Compared to its Chinese and Japanese counterparts, the Korean shipbuilding industry is highly consolidated and 20 shipyards currently have a vessel on order, compared to 146 yards in China and 53 in Japan. Contracting at South Korean yards has been firm in the year to date in comparison to other builder nations, with 154 vessels of 7.0m CGT ordered. Only Chinese yards have secured a higher number of orders (190 vessels), while in CGT terms South Korean yards lead by a clear margin, taking 42% of total global orders in 2015 so far. However, turning healthy contracting volumes into profits has proved difficult in the current low price environment. Although the Won has depreciated by around 11% against the dollar since the start of 2014, aiding competitiveness, weak global demand for newbuild vessels has kept prices low.

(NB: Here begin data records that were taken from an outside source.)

AGORA2 Bacillus cereus Rock4 2: Inositol phosphate metabolism
Organism: Bacillus cereus Rock4 2
11 reactions and 9 genes.

reaction | equation | compartment | EC | gene rule | PMID
Myo-Inositol 1-Phosphatase | H2O + 1D-myo-inositol 1-phosphate(2-) => myo-inositol + phosphate | cytosol | 3.1.3.25 | BCERE0023_RS19490 | -
inositol 2 dehydrogenase | myo-inositol + NAD+ => 2-Inosose + H+ + NADH | cytosol | 1.1.1.18 | WP_001101872.1 | -
2-Inosose dehydratase | 2-Inosose => D-2,3-Diketo 4-deoxy-epi-inositol + H2O | cytosol | 4.2.1.44 | BCERE0023_RS26970 | -
D-2,3-Diketo 4-deoxy-epi-inositol dehydratase | D-2,3-Diketo 4-deoxy-epi-inositol + H2O => 2-deoxy-5-keto-D-gluconic acid + H+ | cytosol | 3.7.1 | BCERE0023_RS26965 | -
5-deoxy-glucuronate isomerase (EC 5.3.1.-) | 5-Deoxy glucuronic acid <=> 2-deoxy-5-keto-D-gluconic acid | cytosol | 5.3.1.30 | WP_000900823.1 or BCERE0023_RS26980 | -
2-Deoxy-5-Keto-D-gluconate kinase | ATP + 2-deoxy-5-keto-D-gluconic acid => ADP + 6-phosphonato-5-dehydro-2-deoxy-D-gluconate(3-) + H+ | cytosol | 2.7.1.92 | (WP_000900823.1 or BCERE0023_RS26980) and BCERE0023_RS26955 | -
2-Deoxy-5-keto-D-gluconate 6-phosphate aldolase | 6-phosphonato-5-dehydro-2-deoxy-D-gluconate(3-) => Dihydroxyacetone phosphate + 3-oxopropanoate | cytosol | 4.1.2.29 | BCERE0023_RS26975 | -
D-2,3-Dikety 4-deoxy-epi-inisitol dehydratase | D-2,3-Diketo 4-deoxy-epi-inositol + H2O => 5-Deoxy glucuronic acid + H+ | cytosol | 3.7.1.22 | BCERE0023_RS26965 | -
Myo-Inositol 3-Phosphatase | H2O + 1D-myo-inositol 3-phosphate(2-) => myo-inositol + phosphate | cytosol | 3.1.3.25 | BCERE0023_RS19490 | -
Myo-Inositol 4-Phosphatase | H2O + 1D-myo-inositol 4-phosphate(2-) => myo-inositol + phosphate | cytosol | 3.1.3.25 | BCERE0023_RS19490 | -
ATP:1-phosphatidyl-1D-myo-inositol-4-phosphate 5-phosphotransferase | ATP + 1-phosphatidyl-1D-myo-inositol 4-phosphate(3-) <=> ADP + H+ + phosphatidylinositol 4,5-bisphosphate | cytosol | - | WP_000836650.1 | -

Genes: BCERE0023_RS26970, WP_000900823.1, BCERE0023_RS26980, BCERE0023_RS26955, BCERE0023_RS26975, BCERE0023_RS26965, WP_001101872.1, BCERE0023_RS19490, WP_000836650.1
One subsystem of gapfilled_cpd10515_c0 (C-CoMP-STC/GEM-mit1002), a genome-scale metabolic model of an organism or community that the file does not name: 7 reactions and 5 genes.
The model file names no subsystems; reactions are grouped by the subsystem or pathway that their identifiers have in BiGG, VMH, KEGG or MetaCyc.

- ATP + BIOT => PPi + Biotinyl-5-AMP in the cytosol. Biotin:CoA ligase (AMP-forming) (EC 6.2.1.11, 6.3.4.10, 6.3.4.11), encoded by 3423.
- Biotinyl-5-AMP + Apo-[carboxylase] <=> AMP + H+ + Holo-[carboxylase] in the cytosol. Biotinyl-5'-AMP:apo-[carboxylase] ligase (AMP-forming) (EC 6.3.4.10, 6.3.4.11, 6.3.4.15), encoded by 3423.
- L-Alanine + H+ + Pimeloyl-CoA => CoA + CO2 + 8-Amino-7-oxononanoate in the cytosol. 6-Carboxyhexanoyl-CoA:L-alanine C-carboxyhexanoyltransferase (decarboxylating) (EC 2.3.1.47), encoded by 1336.
- S-Adenosyl-L-methionine + 8-Amino-7-oxononanoate <=> 7-8-Diaminononanoate + S-Adenosyl-4-methylthio-2-oxobutanoate in the cytosol. S-Adenosyl-L-methionine:8-amino-7-oxononanoate aminotransferase (EC 2.6.1.62), encoded by 1334.
- ATP + CO2 + 7-8-Diaminononanoate => ADP + Phosphate + 3 H+ + Dethiobiotin in the cytosol. 7,8-Diaminononanoate:carbon-dioxide cyclo-ligase (EC 6.3.3.3), encoded by 1338.
- H2O + O-[S-(6-methoxycarbonylhexanoyl)pantetheine-4'-phosphoryl]-L-serine(1-) residue <=> Methanol + 7-Hydroxy-7-oxoheptanoyl-[acyl-carrier protein] in the cytosol. pimelyl-[acyl-carrier protein] methyl ester hydrolase (EC 3.1.1.85), encoded by 3895.
- L-Alanine + H+ + 7-Hydroxy-7-oxoheptanoyl-[acyl-carrier protein] => CO2 + 8-Amino-7-oxononanoate + ACP in the cytosol. RXN-11484 (EC 2.3.1.47), encoded by 1336.

Genes: 3423, 1334, 1338, 1336, 3895

Subsystem: Biotin metabolism
Reactions with no subsystem in an organism or community that the file does not name (part 1 of 2)
Subsystem of Cecum.out.p_ctg.gfa.seq.fa.len.circular.fa.152 (ParkinsonLab/ChickenGIT_modeling), a genome-scale metabolic model of an organism or community that the file does not name. It holds 298 reactions and 34 genes.

- H2O [cytosol] + ATP [cytosol] + D-Glucose [extracellular space] → H+ [cytosol] + D-Glucose [cytosol] + ADP [cytosol] + Phosphate [cytosol]. D-Glucose-ABC transport (EC 7.5.2.-), encoded by Cecum_out_p_ctg_gfa_seq_fa_len_circular__1524126_1522708 or Cecum_out_p_ctg_gfa_seq_fa_len_circular__1881126_1882328 or Cecum_out_p_ctg_gfa_seq_fa_len_circular__898768_897584.
- D-Glucose + ATP → H+ + ADP + D-glucose-6-phosphate in the cytosol. ATP:D-glucose 6-phosphotransferase (EC 2.7.1.1, 2.7.1.2), no gene assigned.
- D-Glucose ⇌ beta-D-Glucose in the cytosol. D-glucose 1-epimerase (EC 5.1.3.3), no gene assigned.
- H2O [cytosol] + ATP [cytosol] + Sulfate [extracellular space] → H+ [cytosol] + ADP [cytosol] + Phosphate [cytosol] + Sulfate [cytosol]. sulfate-transporting ATPase (EC 3.6.3.25), no gene assigned.
- 36.5027 H2O + 0.0051655 TPP + 41.3099 ATP + 0.0051655 NAD + 0.131708 L-Methionine + 0.0051655 S-Adenosyl-L-methionine + 0.0051655 CoA + 0.0051655 NADP + 0.25153 L-Serine + 0.302882 L-Glutamate + 0.302882 L-Glutamine + 0.172124 L-Aspartate + 0.310489 L-Alanine + 0.475006 Glycine + 0.065235 GTP + 0.37563 L-Lysine + 0.172124 L-Asparagine + 0.0434227 UTP + 0.0401912 CTP + 0.063239 L-Tryptophan + 0.204457 L-Phenylalanine + 0.128855 L-Tyrosine + 0.0660919 L-Cysteine + 0.0051655 Tetrahydrofolate + 0.0051655 10-Formyltetrahydrofolate + 0.216819 L-Threonine + 0.224427 L-Arginine + 0.403208 L-Leucine + 0.0142772 dATP + 0.0950963 L-Histidine + 0.357086 L-Valine + 0.0277901 dGTP + 0.313818 L-Isoleucine + 0.0142772 TTP + 0.00189232 Bactoprenyl diphosphate + 0.0051655 Heme + 0.00729445 Mn2+ + 0.00729445 Zn2+ + 0.00729445 Sulfate + 0.0051655 Putrescine + 0.00729445 Co2+ + 0.0051655 Spermidine + 0.00729445 fe3 + 0.00729445 Ca2+ + 0.00729445 Cu2+ + 0.00729445 Fe2+ + 0.00729445 K+ + 0.0051655 GSH + 0.186864 L-Proline + 0.0051655 ACP + 0.00729445 Mg + 0.0277901 dCTP + 0.00729445 Cl- + 0.0051655 FAD + 0.0051655 5-Methyltetrahydrofolate + 0.0051655 Pyridoxal phosphate + 0.0051655 Riboflavin + 0.0051655 Calomide + 0.0051655 Siroheme + 0.00868943 Phosphatidylglycerol dioctadecanoyl + 0.00868943 Stearoylcardiolipin (B. subtilis) + 0.00868943 Diisoheptadecanoylphosphatidylglycerol + 0.00868943 Isoheptadecanoylcardiolipin (B. subtilis) + 0.00868943 Dianteisoheptadecanoylphosphatidylglycerol + 0.00868943 Anteisoheptadecanoylcardiolipin (B. subtilis) + 0.00868943 phosphatidylethanolamine dioctadecanoyl + 0.00868943 Dianteisoheptadecanoylphosphatidylethanolamine + 0.00868943 Diisoheptadecanoylphosphatidylethanolamine + 0.00189232 tcam + 0.00189232 Peptidoglycan polymer (n subunits) + 0.00189232 glycerol teichoic acid (n=45), linked, unsubstituted + 0.00189232 glycerol teichoic acid (n=45), linked, D-ala substituted + 0.00189232 glycerol teichoic acid (n=45), linked, glucose substituted + 0.00189232 Stearoyllipoteichoic acid (n=24), linked, unsubstituted + 0.00189232 Isoheptadecanoyllipoteichoic acid (n=24), linked, unsubstituted + 0.00189232 Anteisoheptadecanoyllipoteichoic acid (n=24), linked, unsubstituted + 0.00189232 Stearoyllipoteichoic acid (n=24), linked, glucose substituted + 0.00189232 Isoheptadecanoyllipoteichoic acid (n=24), linked, glucose substituted + 0.00189232 Anteisoheptadecanoyllipoteichoic acid (n=24), linked, glucose substituted + 0.00189232 Stearoyllipoteichoic acid (n=24), linked, N-acetyl-D-glucosamine + 0.00189232 Isoheptadecanoyllipoteichoic acid (n=24), linked, N-acetyl-D-glucosamine + 0.00189232 Anteisoheptadecanoyllipoteichoic acid (n=24), linked, N-acetyl-D-glucosamine + 0.00189232 Stearoyllipoteichoic acid (n=24), linked, D-alanine substituted + 0.00189232 Isoheptadecanoyllipoteichoic acid (n=24), linked, D-alanine substituted + 0.00189232 Anteisoheptadecanoyllipoteichoic acid (n=24), linked, D-alanine substituted → 41.257 H+ + 41.257 ADP + 41.2497 Phosphate + 0.285899 PPi + 0.0051655 apo-ACP + 0.0051655 Dimethylbenzimidazole + 0.0051655 Cobinamide + 0.00756929 Peptidoglycan polymer (n-1 subunits) + Biomass in the cytosol. Bacterial Gram-positive biomass reaction, no gene assigned.
One subsystem of EMBL GEMs Clostridium symbiosum WAL 14163, a genome-scale metabolic model of Clostridium symbiosum WAL 14163: 5 reactions and 10 genes.
The model file names no subsystems; reactions are grouped by the subsystem or pathway that their identifiers have in BiGG, VMH, KEGG or MetaCyc.

1. Allantoate amidinohydrolase  reversible, EC 3.5.3.4
   Allantoate + H2O ⇌ (-)-Ureidoglycolate + Urea  (cytosol)
   Genes: WP_003497346.1

2. Histidase r, EC 4.3.1.3
   L-Histidine → Ammonium + Urocanate  (cytosol)
   Genes: hutH or WP_003498370.1 or QMP28_RS10885

3. Urocanase, EC 4.2.1.49
   H2O + Urocanate → 4-Imidazolone-5-propanoate  (cytosol)
   Genes: WP_003497610.1 or QMP28_RS23055

4. Imidazolonepropionase, EC 3.5.2.7
   H2O + 4-Imidazolone-5-propanoate → H+ + N-Formimidoyl-L-glutamate  (cytosol)
   Genes: WP_003497611.1 or WP_003507731.1

5. Phosphoribosylpyrophosphate synthetase, EC 2.7.6.1
   ATP + Alpha-D-Ribose 5-phosphate ⇌ AMP + H+ + 5-Phospho-alpha-D-ribose 1-diphosphate  (cytosol)
   Genes: QMP28_RS12480 or QMP28_RS00850

Genes: WP_003497346.1, hutH, WP_003498370.1, QMP28_RS10885, WP_003497611.1, WP_003507731.1, QMP28_RS12480, QMP28_RS00850, WP_003497610.1, QMP28_RS23055

Subsystem: Histidine metabolism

South Korea's 'Big 3' shipbuilders (Daewoo, Samsung HI and Hyundai HI) are also the world's biggest. The three yards currently have 323 vessels totalling 18.9m CGT on order, equivalent to 17% of the global orderbook in CGT terms. Their activity is concentrated mainly in higher value sectors, with 80% of their joint orderbook in CGT terms accounted for by boxships and gas carriers. In numerical terms, the 'Big 3' account for 52% of VLGCs (60,000 cu.m. and above) and 68% of 'mega' boxships (18,000teu and above) on order globally. The orderbooks at these yards are also heavily 'back-weighted', with 46% of tonnage in CGT terms scheduled for delivery after 2016. Despite these strengths, their move into the higher value offshore sector has reportedly led to significant cost overruns, contributing to financial difficulties.
The remaining Korean yards are more focused on the tanker sector, which accounts for 55% of their combined orderbook in CGT terms, with bulkers, boxships and gas carriers making up a smaller share. Korean yards outside of the 'Big 3' account for 34% of the global tanker orderbook in CGT terms, with 284 vessels of 7.4m CGT currently on order. Nevertheless, many of these yards have still suffered financial difficulties. Looking forward though, there may be benefits to medium sized yards from consolidation, with the government reportedly encouraging the 'Big 3' to cooperate with other yards on 'eco-ship' designs.
Although subject to well documented financial issues, the 'Big 3' Korean builders are specialists in constructing higher value units, and appear to be supported by long orderbooks. Meanwhile, Korea's other yards account for a prominent share of the global tanker orderbook. Korean shipbuilding is highly consolidated, but with two groups covering different product mixes and often competing separately, the dynamics can be diverse.